転職成功のためには、複数を比較してあなたの転職活動を支えてくれる転職エージェントを見極めることが大切です。
なかには、「複数利用するのは難しそう……」と感じる方もいるかもしれません。
今回は、転職活動時に悩みやすい転職エージェントの使い方について、キャリアアドバイザーのKAIさんと一緒に紹介します。
転職エージェントを使う流れや使いこなす秘訣など、今すぐ役立つ内容を参考にして転職成功に繋げましょう!
目次
監修者 KAI KAI Profile 大手人材会社にて転職エージェントを経験。

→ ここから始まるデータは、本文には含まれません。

Transport in an organism or community that the file does not name
Subsystem of Model Exported from COBRA Toolbox (duartetorreserick/Genome-scale_metabolic_reconstruction), a genome-scale metabolic model of an organism or community that the file does not name. It holds 46 reactions.
The model file names no subsystems; reactions are grouped by the subsystem or pathway that their identifiers have in BiGG, VMH, KEGG or MetaCyc.

reaction | equation | compartment | EC | gene rule | PMID
TransporteL-tyrosine exchange | L-tyrosine [extracellular space] <-> L-tyrosine [cytosol] | several | - | - | -
Transportecholine exchange | choline [extracellular space] <-> choline [cytosol] | several | - | - | -
Transporteoxygen exchange | oxygen [extracellular space] <-> oxygen [cytosol] | several | - | - | -
TransporteL-asparagine exchange | L-asparagine [extracellular space] <-> L-asparagine [cytosol] | several | - | - | -
Transportepalmitate exchange | palmitate [extracellular space] <-> palmitate [cytosol] | several | - | - | -
Transportenitrate exchange | nitrate [extracellular space] <-> nitrate [cytosol] | several | - | - | -
TransporteL-valine exchange | L-valine [extracellular space] <-> L-valine [cytosol] | several | - | - | -
Transportebeta-D-fructofuranose exchange | beta-D-fructofuranose [extracellular space] <-> beta-D-fructofuranose [cytosol] | several | - | - | -
TransporteL-aspartate exchange | L-aspartate [extracellular space] <-> L-aspartate [cytosol] | several | - | - | -
TransporteH+ exchange | H+ [extracellular space] <-> H+ [cytosol] | several | - | - | -
TransporteL-phenylalanine exchange | L-phenylalanine [extracellular space] <-> L-phenylalanine [cytosol] | several | - | - | -
TransporteL-histidine exchange | L-histidine [extracellular space] <-> L-histidine [cytosol] | several | - | - | -
Transporteoleate exchange | oleate [extracellular space] <-> oleate [cytosol] | several | - | - | -
TransporteL-proline exchange | L-proline [extracellular space] <-> L-proline [cytosol] | several | - | - | -
Transporte(S)-malate exchange | (S)-malate [extracellular space] <-> (S)-malate [cytosol] | several | - | - | -
TransporteL-serine exchange | L-serine [extracellular space] <-> L-serine [cytosol] | several | - | - | -
Transportesuccinate exchange | succinate [extracellular space] <-> succinate [cytosol] | several | - | - | -
TransporteL-cysteine exchange | L-cysteine [extracellular space] <-> L-cysteine [cytosol] | several | - | - | -
TransporteL-isoleucine exchange | L-isoleucine [extracellular space] <-> L-isoleucine [cytosol] | several | - | - | -
Transporteglycine exchange | glycine [extracellular space] <-> glycine [cytosol] | several | - | - | -
Transportesulfate exchange | sulfate [extracellular space] <-> sulfate [cytosol] | several | - | - | -
TransporteFAD exchange | FAD [extracellular space] <-> FAD [cytosol] | several | - | - | -
TransporteL-threonine exchange | L-threonine [extracellular space] <-> L-threonine [cytosol] | several | - | - | -
Transportecitrate exchange | citrate [extracellular space] <-> citrate [cytosol] | several | - | - | -
TransporteL-tryptophan exchange | L-tryptophan [extracellular space] <-> L-tryptophan [cytosol] | several | - | - | -
TransporteL-glutamine exchange | L-glutamine [extracellular space] <-> L-glutamine [cytosol] | several | - | - | -
TransporteL-methionine exchange | L-methionine [extracellular space] <-> L-methionine [cytosol] | several | - | - | -
TransporteCO2 exchange | CO2 [extracellular space] <-> CO2 [cytosol] | several | - | - | -
TransporteL-ascorbate exchange | L-ascorbate [extracellular space] <-> L-ascorbate [cytosol] | several | - | - | -
Transportesucrose exchange | sucrose [extracellular space] <-> sucrose [cytosol] | several | - | - | -
Transportelinoleate exchange | linoleate [extracellular space] <-> linoleate [cytosol] | several | - | - | -
TransporteL-lysine exchange | L-lysine [extracellular space] <-> L-lysine [cytosol] | several | - | - | -
Transportepyridoxal 5'-phosphate exchange | pyridoxal 5'-phosphate [extracellular space] <-> pyridoxal 5'-phosphate [cytosol] | several | - | - | -
Transportebeta-D-glucopyranose exchange | beta-D-glucopyranose [extracellular space] <-> beta-D-glucopyranose [cytosol] | several | - | - | -
TransporteL-glutamate exchange | L-glutamate [extracellular space] <-> L-glutamate [cytosol] | several | - | - | -
TransporteH2O exchange | H2O [extracellular space] <-> H2O [cytosol] | several | - | - | -
Transporte5,6,7,8-tetrahydrofolate exchange | 5,6,7,8-tetrahydrofolate [extracellular space] <-> 5,6,7,8-tetrahydrofolate [cytosol] | several | - | - | -
TransporteS-adenosyl-L-homocysteine exchange | S-adenosyl-L-homocysteine [extracellular space] <-> S-adenosyl-L-homocysteine [cytosol] | several | - | - | -
Transporteoxaloacetate exchange | oxaloacetate [extracellular space] <-> oxaloacetate [cytosol] | several | - | - | -
Transportephosphate exchange | phosphate [extracellular space] <-> phosphate [cytosol] | several | - | - | -
TransporteL-arginine exchange | L-arginine [extracellular space] <-> L-arginine [cytosol] | several | - | - | -
Transportestearate exchange | stearate [extracellular space] <-> stearate [cytosol] | several | - | - | -
TransporteL-alanine exchange | L-alanine [extracellular space] <-> L-alanine [cytosol] | several | - | - | -
Transportehydrogencarbonate exchange | hydrogencarbonate [extracellular space] <-> hydrogencarbonate [cytosol] | several | - | - | -
Transportemyo-inositol exchange | myo-inositol [extracellular space] <-> myo-inositol [cytosol] | several | - | - | -
TransporteL-leucine exchange | L-leucine [extracellular space] <-> L-leucine [cytosol] | several | - | - | -
Model Exported from COBRA Toolbox (emilpaulitz/PCM): MetaCyc:pentose phosphate pathway (oxidative branch) I
Organism: an organism or community that the file does not name
4 reactions and 14 genes.

1. D-glucose-6-phosphate:NADP+ 1-oxidoreductase, EC 1.1.1.49
   Nicotinamide adenine dinucleotide phosphate + D-Glucose 6-phosphate → Nicotinamide adenine dinucleotide phosphate - reduced + 3 H+, proton + Glucono-delta-lactone-6-phosphate  (chloroplast)
   Genes: LOC110889612 or LOC110924990 or LOC110926343 or LOC110938106 or lcl_NC_035434.2_prot_XP_022024658.1_2808 or lcl_NC_035436.2_prot_XP_022036271.1_4667 or lcl_NC_035436.2_prot_XP_022036272.1_4665 or lcl_NC_035436.2_prot_XP_022036273.1_4666 or lcl_NC_035443.2_prot_XP_021992866.1_643 or lcl_NC_035443.2_prot_XP_021992867.1_644 or lcl_NC_035443.2_prot_XP_021992868.1_645 or lcl_NC_035449.2_prot_XP_022025778.1_4494

2. 6-Phosphogluconolactonase, EC 3.1.1.31
   H2O, water + Glucono-delta-lactone-6-phosphate → H+, proton + 6-Phospho-D-gluconate  (chloroplast)
   Genes: LOC110872971

3. 6PG dehydrogenase, EC 1.1.1.44
   Nicotinamide adenine dinucleotide + 6-Phospho-D-gluconate ⇌ Nicotinamide adenine dinucleotide - reduced + CO2, carbon dioxide + Ribulose 5-phosphate  (chloroplast)
   Genes: lcl_NC_035434.2_prot_XP_022020204.1_2125

4. 6PG dehydrogenase, EC 1.1.1.44
   Nicotinamide adenine dinucleotide phosphate + 6-Phospho-D-gluconate ⇌ Nicotinamide adenine dinucleotide phosphate - reduced + CO2, carbon dioxide + Ribulose 5-phosphate  (chloroplast)
   Genes: lcl_NC_035434.2_prot_XP_022020204.1_2125

Genes: LOC110889612, LOC110924990, LOC110926343, LOC110938106, lcl_NC_035434.2_prot_XP_022024658.1_2808, lcl_NC_035436.2_prot_XP_022036271.1_4667, lcl_NC_035436.2_prot_XP_022036272.1_4665, lcl_NC_035436.2_prot_XP_022036273.1_4666, lcl_NC_035443.2_prot_XP_021992866.1_643, lcl_NC_035443.2_prot_XP_021992867.1_644, lcl_NC_035443.2_prot_XP_021992868.1_645, lcl_NC_035449.2_prot_XP_022025778.1_4494, lcl_NC_035434.2_prot_XP_022020204.1_2125, LOC110872971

キャリアアドバイザーとして累計3,000名以上、社外でも約300名の仕事選びを支援。「働く」ことに対する知見が深く、Twitterでもキャリアや仕事に関する投稿をしている。 Twitter https://twitter.com/kaiak324
転職エージェントが対応してくれること
転職エージェントとは、転職やキャリアコンサルティングに関する専門知識を有し、「転職希望者」と「人材を求める企業」との橋渡しを行うサービスのことを指します。
サポート役としてキャリアアドバイザーがつき、転職活動に必要な情報収集や、相談者のニーズに合った求人を紹介してくれます。
また、選考の対策として書類の添削や面接対策なども行います。
あなたの希望や経歴などを踏まえ、転職を成功させるために一緒に伴走する、頼れる転職のプロこそ転職エージェントです。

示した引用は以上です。